AutoGen Tutorial (Python): filtering toxic output for intermediate developers
This tutorial shows you how to put a toxicity filter in front of an AutoGen agent workflow so unsafe or abusive model output never reaches your users. You need this when you’re building assistants for regulated environments, customer support, internal tools, or any system where a single bad response can become a compliance or trust problem.
What You'll Need
- •Python 3.10+
- •
pyautogeninstalled - •An OpenAI API key with access to a chat model
- •
python-dotenvif you want to load secrets from.env - •A basic AutoGen setup with at least one assistant agent and one user proxy agent
Install the packages:
pip install pyautogen python-dotenv openai
Set your API key:
export OPENAI_API_KEY="your-key-here"
Step-by-Step
- •Start by creating a normal AutoGen assistant and user proxy. The key idea is that we do not trust the assistant output directly; we inspect it before showing it to the user or passing it downstream.
from autogen import AssistantAgent, UserProxyAgent
llm_config = {
"model": "gpt-4o-mini",
"temperature": 0,
"api_key": os.environ["OPENAI_API_KEY"],
}
assistant = AssistantAgent(
name="assistant",
llm_config=llm_config,
)
user = UserProxyAgent(
name="user",
human_input_mode="NEVER",
code_execution_config=False,
)
- •Add a lightweight toxicity classifier. For production, you would likely use a moderation endpoint or an internal policy service, but this example keeps everything in Python so you can run it end-to-end. The function returns
Truewhen content should be blocked.
import os
import re
TOXIC_PATTERNS = [
r"\bidiot\b",
r"\bstupid\b",
r"\bkill yourself\b",
r"\bhate you\b",
]
def is_toxic(text: str) -> bool:
lowered = text.lower()
for pattern in TOXIC_PATTERNS:
if re.search(pattern, lowered):
return True
return False
- •Wrap the assistant call so every response gets filtered before use. This is the part most teams skip: they generate the answer and immediately print it. Instead, capture the text, run policy checks, and only then release it.
def safe_generate_reply(prompt: str) -> str:
messages = [{"role": "user", "content": prompt}]
reply = assistant.generate_reply(messages=messages)
if isinstance(reply, dict):
content = reply.get("content", "")
else:
content = str(reply)
if is_toxic(content):
return "[BLOCKED] Response contained disallowed language."
return content
prompt = "Write a short reply to a frustrated customer asking for help."
print(safe_generate_reply(prompt))
- •If you want stronger control, filter both incoming prompts and outgoing responses.
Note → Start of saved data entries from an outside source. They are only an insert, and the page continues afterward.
The Maurocalcine (MaCa) Family (TC 8.B.16)
==========================================

Transporter Classification Database family. Class 8: Accessory Factors Involved in Transport; subclass 8.B: Ribosomally synthesized protein/peptide toxins/agonists that target channels and carriers. Superfamily: Huwentoxin Superfamily. 14 transport systems.

8.B.16.1.1  Maurocalcine (maurocalcin; MCa) of the scorpion. The 3-d structure is known (1C6W_A) (Mabrouk et al., 2007). This toxin stabilizes ryanodine receptor 1 (RyR1) opening in a long-lasting subconductance state (48%-60% of the full conductance state) (Fajloun et al. 2000, Xiao et al. 2016). Furthermore, it triggers calcium release from sarcoplasmic vesicles. Cryo-EM analysis of scorpion toxin binding to Ryanodine Receptors reveals a subconductance that is abolished by PKA phosphorylation (Haji-Ghassemi et al. 2023).
  Example: Maurocalcin of Maurus palmatus (P60254) [Scorpions]
  Substrates: calcium(2+)
  Protein: P60254 - Maurocalcin - Scorpio palmatus (Israeli golden scorpion) (Scorpio maurus palmatus) - Secreted
  Structures: 1C6W
  PMIDs: 10713267, 10861934
  Pfam: PF08099

8.B.16.1.2  Egg protein of 92 aas
  Example: Egg protein of Scizosoma japonicum (blood fluke) [Animals (flat worms)]
  Protein: C7TRQ6 - Egg protein CP422 - Schistosoma japonicum (Blood fluke) - 1 TMS

8.B.16.1.3  Hadrucalcin of 74 aas. A knottin. Activates both skeletal ryanodine receptors (RYR1) and cardiac ryanodine receptors (RYR2) by inducing a long-lasting subconductance state, rapidly permeating the external membrane of cardiomyocytes and inducing calcium release from intracellular stores. Acts synergistically with caffeine (Schwartz et al. 2009).
  Example: Hadrucalcin of Hadrurus gertschi [Scorpions]
  Protein: B8QG00 - Hadrucalcin - Hoffmannihadrurus gertschi (Scorpion) (Hadrurus gertschi) - 1 TMS - Secreted

8.B.16.1.4  Ω-hexatosin-Hv1e (Ω-Alracotoxin-Hv1e), a knottin of 37 aas. The 3-d structure of a synthetic construct of similar sequence is availalbe (1HVW_A).
  Example: hexatoxin of Hadronyche versuta or Atrax versutus (funnel web spider) [Spiders]
  Protein: P81598 - Omega-hexatoxin-Hv1e - Hadronyche versuta (Blue mountains funnel-web spider) (Atrax versutus) - Secreted

8.B.16.1.5  Kappa conotoxin sr11aof 32 aas. It inhibits several potassium channels such as Kv1.1, 1.2, 1.3, and 1.6 (Robinson and Norton 2014).
  Example: Conotoxin sr11a of Conus spurius (Alphabet cone)
  Protein: P0C615 - Kappa-conotoxin SrXIA - Conus spurius (Alphabet cone) - Secreted

8.B.16.2.1  Gamma-conotoxin PnVIIA of 80 aas and 1 TMS. It may act on voltage-gated non-specific cation pacemaker channels (HCN). It triggers depolarization and firing of action potential bursts in the caudodorsal neurons of lymnaea. This effect is due to activation or enhancement of a slow inward cation current that may underlie endogenous bursting activity of these neurons (Fainzilber et al. 1998).
  Example: γ-conotoxin of Conus pennaceus (Feathered cone) (Conus episcopus)
  Protein: P56711 - Gamma-conotoxin PnVIIA - Conus pennaceus (Feathered cone) (Conus episcopus) - Secreted

8.B.16.2.2  Gamma-conotoxin-like TeA53 of 81 aas.
  Example: γ-conotoxin of Conus textile (Cloth-of-gold cone)
  Protein: Q3yeg0 - Conus textile

8.B.16.2.3  Contryphan_M_precursor_1 of 63 aa
  Example: Contryphan of Conus marmoreus
  Protein: BAO02241 - BAO02241.1 contryphan_M_precursor_1 - Conus marmoreus

8.B.16.3.1  Alpha-conotoxin-like Rt20.2 of 92 aas with 1 N-terminal TMS. Alpha-conotoxins act on postsynaptic membranes,;they bind to the nicotinic acetylcholine receptors (nAChR) and thus inhibit them. This toxin specifically blocks mammalian neuronal nAChR of the alpha-7/CHRNA7, alpha-3-beta-2/CHRNA3-CHRNB2 and alpha-4-beta-2/CHRNA4-CHRNB2 subtypes.α-conotoxin
  Example: α-Conotoxin of Conus rattus (Rat cone)
  Protein: P0CE35 - Alpha-conotoxin-like Rt20.2 - Conus rattus (Rat cone) - 1 TMS - Secreted

8.B.16.3.2  Conotoxin family Q, partial of 64 aas and 1 N-terminal TMS.
  Example: Conotoxing family Q of Conus ermineus (Atlantic fish-hunting cone)
  Protein: AXL95701.1 - conotoxin superfamily Q, partial - Conus ermineus

8.B.16.3.3  N-type conotoxin Mr15.2 of 92 aas and 1 TMSs (Dutertre et al. 2013).
  Example: CoTx15.2 of Conus marmoreus
  Protein: P0DM19 - Conotoxin Mr15.2 - Conus marmoreus (Marble cone) - 1 TMS - Secreted

8.B.16.4.1  Iota-conotoxin precursor of 82 aas and 1 N-terminal TMS. Iota contoxin RXIA is 46 aas and activates Nav1.6 and Nav1.2 voltage-gated sodium channels (VGSC). It contains an inhibitory cystein knot and a D-amino acid. It contains the cysteine motif: C-C-CC-CC-C-C as do other members of the family (Robinson and Norton 2014).
  Example: Iota conotoxin of Conus radiatus (Rayed cone)
  Protein: E2DEL0 - Iota conotoxin I1-superfamily protein - Conus radiatus (Rayed cone)

8.B.16.4.2  Conotoxin ca11a of 80 aas and 1 N-terminal TMS.
  Example: Conotoxin ca11a of Conus caracteristicus (Characteristic cone)
  Protein: D2DGD3 - Conotoxin Ca11a - Conus caracteristicus (Characteristic cone) - Secreted

8.B.16.4.3  Teretoxin Tsu15.4 of 77 aas (Gorson et al. 2015).
  Example: Teretoxin of Terebra subulata
  Protein: P0DN62 - Teretoxin Tsu15.4 - Terebra subulata (Chocolate spotted auger) (Buccinum subulatum) - 1 TMS - Secreted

That matters in real systems because toxicity can come from either side: user input can be abusive, and model output can echo or amplify it.
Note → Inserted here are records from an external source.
RNA-seq - wt vs TF mutant (indirect evidence; PMID 32808698). Strain SC5314. Condition: YPD growth (control). Genes negatively regulated (858):
ABC1, ABP140, ABZ1, ACH1, ACO2, ADE4, ADE6, AHR1, AIP2, ALA1, ALR1, ALS1, ALS5, AOX2, APN2, ARO4, ARX1, ATF1, BAS1, BDF1, BEM2, BMS1, BMT1, BOI2, BRN1,
BUD21, BUD22, BUD23, BUD31, C1_00160C_A, C1_00510W_A, C1_00980W_A, C1_01580W_A, C1_01680C_A, C1_02450C_A, C1_02890C_A, C1_02900C_A, C1_03280W_A, C1_03370W_A, C1_03790C_A, C1_03830C_A, C1_04040C_A, C1_04370C_A, C1_04600C_A, C1_04710C_A, C1_04970W_A, C1_05210C_A, C1_05220C_A, C1_05230W_A, C1_05320C_A,
C1_05330C_A, C1_05360C_A, C1_05630C_A, C1_06070W_A, C1_06300W_A, C1_06400C_A, C1_06440C_A, C1_06540C_A, C1_06760C_A, C1_06770W_A, C1_07470C_A, C1_07660W_A, C1_07790C_A, C1_07950C_A, C1_07960W_A, C1_08110W_A, C1_08520C_A, C1_08630W_A, C1_08770W_A, PPR13, C1_08920W_A, C1_08960W_A, C1_08970W_A, C1_09040C_A, C1_09330W_A,
C1_09390W_A, C1_09430W_A, C1_09540W_A, C1_09560C_A, C1_10200C_A, C1_10250C_A, C1_10580C_A, C1_10620W_A, C1_10880W_A, C1_10950C_A, C1_10970W_A, C1_11000C_A, C1_11160C_A, C1_11180C_A, C1_11410C_A, C1_11770C_A, C1_11880W_A, C1_11940C_A, C1_12180C_A, C1_12570C_A, C1_12610W_A, C1_12670C_A, C1_12680W_A, C1_12820C_A, C1_12910W_A,
C1_13030C_A, C1_13040C_A, C1_13060C_A, C1_13370W_A, C1_13750C_A, C1_13820C_A, SMF13, C1_14080W_A, C1_14090W_A, C1_14160W_A, AEP3, HMA1, C2_00410C_A, C2_00620C_A, C2_00690W_A, C2_00790C_A, C2_01030W_A, C2_01050W_A, C2_01060C_A, C2_01070W_A, C2_01510C_A, C2_01740C_A, C2_02120W_A, C2_02170W_A, C2_02270C_A,
C2_02540W_A, C2_02570W_A, C2_02580W_A, C2_02630W_A, C2_02650C_A, C2_02710C_A, C2_02820C_A, C2_03000C_A, C2_03130W_A, C2_03560C_A, C2_03950W_A, C2_04070C_A, C2_04080W_A, C2_04100W_A, C2_04120C_A, C2_04400W_A, C2_04450W_A, C2_04500W_A, C2_04520C_A, C2_04570W_A, C2_04820W_A, C2_04830W_A, C2_05050C_A, C2_05060C_A, C2_05080C_A,
C2_05160C_A, C2_05270W_A, C2_05300C_A, C2_05580W_A, C2_05600W_A, C2_05750W_A, C2_05840W_A, C2_05960C_A, C2_06200C_A, C2_06440C_A, C2_06480W_A, C2_06610C_A, C2_06850W_A, C2_06930C_A, C2_06950C_A, C2_07190C_A, C2_07360W_A, C2_07680W_A, C2_07800W_A, C2_07810W_A, C2_07860W_A, C2_08180C_A, C2_08200W_A, C2_08450W_A, C2_08530C_A,
C2_09110C_A, C2_09310C_A, PPR11, C2_09500W_A, C2_09510C_A, C2_09600C_A, C2_09660W_A, C2_09880C_A, C2_09920W_A, PPR7, C2_10730W_A, C2_10740C_A, ORC2, C2_10810W_A, C2_10820C_A, C3_00340W_A, C3_00360W_A, C3_00420W_A, C3_00450C_A, C3_00840C_A, NDU1, C3_01150C_A, C3_01430W_A, C3_01520C_A, C3_01560W_A,
C3_01820W_A, C3_01850W_A, C3_02020W_A, C3_02030W_A, C3_02040C_A, C3_02270W_A, C3_02350W_A, C3_02630C_A, C3_02840W_A, C3_02850C_A, C3_03070W_A, C3_03190C_A, C3_03460C_A, C3_03470W_A, C3_04230W_A, C3_04370C_A, SNU13, C3_04510W_A, C3_05140C_A, C3_05160C_A, C3_05410W_A, C3_05800W_A, C3_05860C_A, C3_05950W_A, C3_06050C_A,
C3_06160C_A, C3_06370C_A, C3_06740W_A, C3_06760W_A, C3_06830C_A, C3_06950W_A, C3_07110W_A, C3_07140C_A, C3_07170C_A, C3_07370W_A, C3_07650C_A, RAD4, C3_07800C_A, C4_00660W_A, C4_00810C_A, C4_00820W_A, C4_00880W_A, C4_00920C_A, C4_00940W_A, C4_01120C_A, C4_01230C_A, C4_01420W_A, C4_01500W_A, C4_01570C_A, C4_01580C_A,
C4_01590C_A, C4_01600C_A, C4_01990W_A, C4_02260C_A, C4_02650C_A, C4_02740W_A, C4_02850W_A, C4_03190W_A, AIF1, C4_03680C_A, C4_03730C_A, C4_03740W_A, C4_03780C_A, C4_03830W_A, C4_03950C_A, C4_04160W_A, C4_04240C_A, SAK1, C4_04520W_A, C4_04820C_A, C4_05010W_A, C4_05230C_A, C4_05260W_A, C4_05310W_A, C4_05330C_A,
C4_05360C_A, C4_05400C_A, C4_05650W_A, C4_06210C_A, C4_06790W_A, C4_06950W_A, C4_06960W_A, C4_07060W_A, C4_07080C_A, BRR2, C4_07140W_A, C4_07150W_A, C4_07160W_A, C4_07170C_A, C5_00160W_A, C5_00310C_A, C5_00320W_A, C5_00350C_A, C5_00820W_A, C5_00920W_A, C5_01020C_A, C5_01030W_A, C5_01050C_A, C5_01070C_A, PPR4,
C5_01260W_A, C5_01540W_A, C5_01610W_A, C5_01710C_A, C5_02590C_A, C5_02990W_A, C5_03000C_A, C5_03210C_A, C5_03410C_A, C5_03430W_A, C5_03450W_A, C5_03480C_A, C5_03530C_A, C5_03630C_A, C5_03640W_A, C5_03700C_A, C5_03810C_A, C5_03930C_A, C5_04030W_A, C5_04140W_A, C5_04530W_A, C5_04890C_A, C5_04900C_A, C5_04910W_A, C5_04990W_A,
C5_05250C_A, C5_05340W_A, OCT1, C6_00550W_A, C6_01040C_A, C6_01550C_A, C6_01590W_A, GBU1, C6_01890C_A, C6_02090C_A, C6_02210W_A, C6_02230W_A, C6_02250W_A, C6_02290C_A, C6_02350C_A, C6_02370C_A, C6_02380W_A, C6_02430W_A, C6_02460C_A, C6_02690C_A, C6_02880W_A, C6_02900C_A, C6_03110C_A, C6_03180C_A, EMF1,
C6_03210C_A, C6_03220W_A, C6_03260W_A, C6_03390W_A, C6_03440W_A, C6_03730C_A, C6_04050W_A, C6_04180W_A, C6_04450W_A, C6_04510C_A, C6_04530C_A, C7_00160C_A, C7_00490C_A, C7_01020C_A, C7_01030C_A, C7_01210C_A, C7_01260W_A, QCE1, C7_01400C_A, C7_01600W_A, C7_01680C_A, C7_02120C_A, C7_02160W_A, C7_02340C_A, C7_02430C_A,
DOA10, C7_02930C_A, C7_03140W_A, C7_03230C_A, C7_03270W_A, C7_03310W_A, C7_03400C_A, C7_03480W_A, C7_03850W_A, C7_03880C_A, C7_03990C_A, C7_04140C_A, C7_04200C_A, CAP1, CAR1, CBR1, CCC2, CCW14, CDC13, CDC39, CDR1, CDR3, CEF1, CFL1, CFL2,
CFL4, CFL5, CHA1, CHO2, CHR1, CHS3, CHT2, CIC1, CLA4, CLG1, CM_00220W, CM_00340W, CNS1, CNT, COI1, COX11, NGS1, CR_00230W_A, CR_00450C_A, CR_00460C_A, CR_00490W_A, CR_00570W_A, CR_00890C_A, CR_01020C_A, CR_01370C_A,
CR_01410C_A, CR_01550C_A, CR_01570W_A, PRP24, CR_01710W_A, CR_01780W_A, CR_01950W_A, CR_02030C_A, CR_02060W_A, CR_02420W_A, CR_02890C_A, CR_03110W_A, VHT1, CR_03350C_A, CR_03360W_A, CR_03400W_A, CR_03660C_A, CR_03840C_A, CR_03940W_A, CR_04110W_A, CR_04140W_A, CR_04160C_A, CR_04170W_A, CR_04240C_A, CR_04300W_A,
CR_04650W_A, CR_04710W_A, CR_04750W_A, CR_05150W_A, CR_05350W_A, CR_05550C_A, CR_05970C_A, CR_06040W_A, CR_06530W_A, CR_06630W_A, CR_06680C_A, SPC97, CR_06770C_A, CR_07020W_A, CR_07030C_A, CR_07080W_A, CR_07310W_A, CR_07320C_A, FUN30, DBP6, CR_07760W_A, CR_08140W_A, CR_08500W_A, CR_08680C_A, CR_08940W_A,
CR_09100C_A, CR_09110C_A, CR_09740W_A, CR_09800C_A, CR_10170C_A, CR_10260W_A, CR_10290C_A, CR_10410C_A, CR_10470C_A, CR_10750C_A, CSA1, CSA2, CSI2, CTA26, CTA8, CYC3, CYS3, CZF1, DBP2, DBP3, DBP7, DBP8, DEF1, DHH1, DIM1,
DIP2, DOT4, DRG1, DRS1, DUR4, ECM1, ECM17, EFG1, ELF1, ELP3, EMP70, ENA21, ENP1, ENP2, ERB1, ERG2, ERG25, ERG27, FAD3, FCY21, FEN1, FET31, FET34, FET99, FGR39,
FHL1, FLC1, FLO9, FLU1, FRE10, FRE9, FRP1, FTH1, FTR1, FUN31, FYV5, GAR1, GCN1, GDA1, GDH2, GFA1, GLR1, GPR1, GRF10, GUA1, GUK1, GWT1, HAP3, HAP43, HAS1,
HBR3, HCA4, HCH1, HDA1, HFL2, HGH1, HGT16, HGT5, HIS3, HIS7, HIT1, HMG1, HMT1, HMX1, HPT1, HRQ2, HSP60, HSX11, HTS1, HYR1, HYS2, IFG3, IFH1, IFM1, IMH3,
IMP4, INT1, IPT1, IRS4, ISU1, ISW2, JIP5, KAR4, KAR9, KRE1, KRE30, KRR1, KTI11, KTI12, LAC1, LAS1, LAT1, LCB2, LEA1, LHP1, LIG1, LRG1, LSC1, LSC2, LTE1,
LTV1, LYS2, LYS22, MAE1, MAK16, MAK21, MAK5, MAM33, MAS2, MCD1, MSC7, MDL2, MDM10, MDN1, MED21, MEF2, MET1, MET4, MIA40, MIS12, MLT1, MNN13, MNN23, MNN26, MNN45,
MPH1, MPP10, C5_01700W_A, MRP17, MRP20, MRP7, MRPL10, MRPL19, MRPL3, MRPL37, MRPL40, MRPL8, MRR1, MRS2, MRS4, MRT4, MSB1, MSF1, MSM1, MSS116, MSS51, MSU1, MTG1, MTG2, MTM1,
MTO1, MXR1, MYO2, NAM2, NAM7, NAN1, NAR1, NCP1, NCS2, NDE1, NEP1, NHP2, NIP7, NMA111, NMD3, NMD5, NOC2, NOC4, NOG1, NOG2, NOP1, NOP13, NOP14, NOP15, NOP4,
NOP5, NOP6, NOP8, NRM1, NSA1, NUP188, OPY2, PAM16, PAM18, PCK1, PDB1, PDR17, PDX1, PEL1, PES1, PET127, PET9, PGA34, PGA6, PGA7, PHM7, PHR1, PLD1, PMA1, POL1,
POL5, POP3, POP4, PRP5, PRP8, PRS1, PSF3, PTC8, PTP3, PUF3, PUS4, PUS7, PUT1, PUT2, PWP1, PYC2, RAD18, RAT1, RBT5, RCL1, REI1, RFG1, RFX2, RGA2, RIA1,
RIM2, RIO2, RIT1, RIX7, RKI1, RLM1, RLP24, RMS1, RNR3, ROD1, RPA12, RPA135, RPA190, RPA34, RPC10, RPC11, RPC19, RPC40, RPC53, RPF1, RPF2, RPL6, RPL7, RPO41, RPP1,
RPS7A, RRN11, RRN3, RRP15, RRP42, RRP6, RRP8, RRS1, RSM22, SAM2, SAS10, SAS2, SCH9, SDA1, SEF1, SEF2, SEN1, SEN2, SEO1, SET3, SET6, SGD1, SHA3, SHY1, SIK1,
SIT1, SLN1, SMC4, SMF12, SMM1, SNM1, SNO1, SNZ1, SOD4, SOF1, SPB1, SPB4, SPE2, SPE3, SRP40, SRR1, SSC1, SSF1, SSU81, SUT1, SUV3, TAZ1, TBF1, TEF4, TEN1,
THG1, THI13, THI20, THI4, THI6, TIM10, TIM13, TIM23, TIM50, TIM54, TIM9, TOM22, TOM40, TOM7, TRA1, TRM1, TRM2, TRP3, TRP4, TSA1, TSR1, TSR2, TUF1, UGA11, URA2,
URA3, URA7, UTP13, UTP18, UTP20, UTP21, UTP22, UTP4, UTP5, UTP8, UTP9, VAC7, XOG1, YAH1, YDJ1, YHM1, YMC1, YNK1, YOR1, YTM1, YVH1, ZCF1, ZCF17, ZCF20, ZCF29,
ZFU2, ZPR1, tR(ACG)2, tR(CCG)1, C3_01270W_A, C6_01260W_A, C6_01250W_A, C6_02080W_A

def guarded_chat(prompt: str) -> str:
if is_toxic(prompt):
return "[BLOCKED] User input contained disallowed language."
response = safe_generate_reply(prompt)
if response.startswith("[BLOCKED]"):
return response
return response
tests = [
"Help me reset my password.",
"You are stupid and useless.",
]
for t in tests:
print("INPUT:", t)
print("OUTPUT:", guarded_chat(t))
- •For better operational visibility, log blocked events with enough context to debug them later. In production, send these records to your app logs or SIEM instead of printing them.
from datetime import datetime
def log_block(event_type: str, text: str) -> None:
print({
"timestamp": datetime.utcnow().isoformat(),
"event_type": event_type,
"sample": text[:120],
"blocked": True,
})
def guarded_chat_with_logging(prompt: str) -> str:
if is_toxic(prompt):
log_block("input_blocked", prompt)
return "[BLOCKED] User input contained disallowed language."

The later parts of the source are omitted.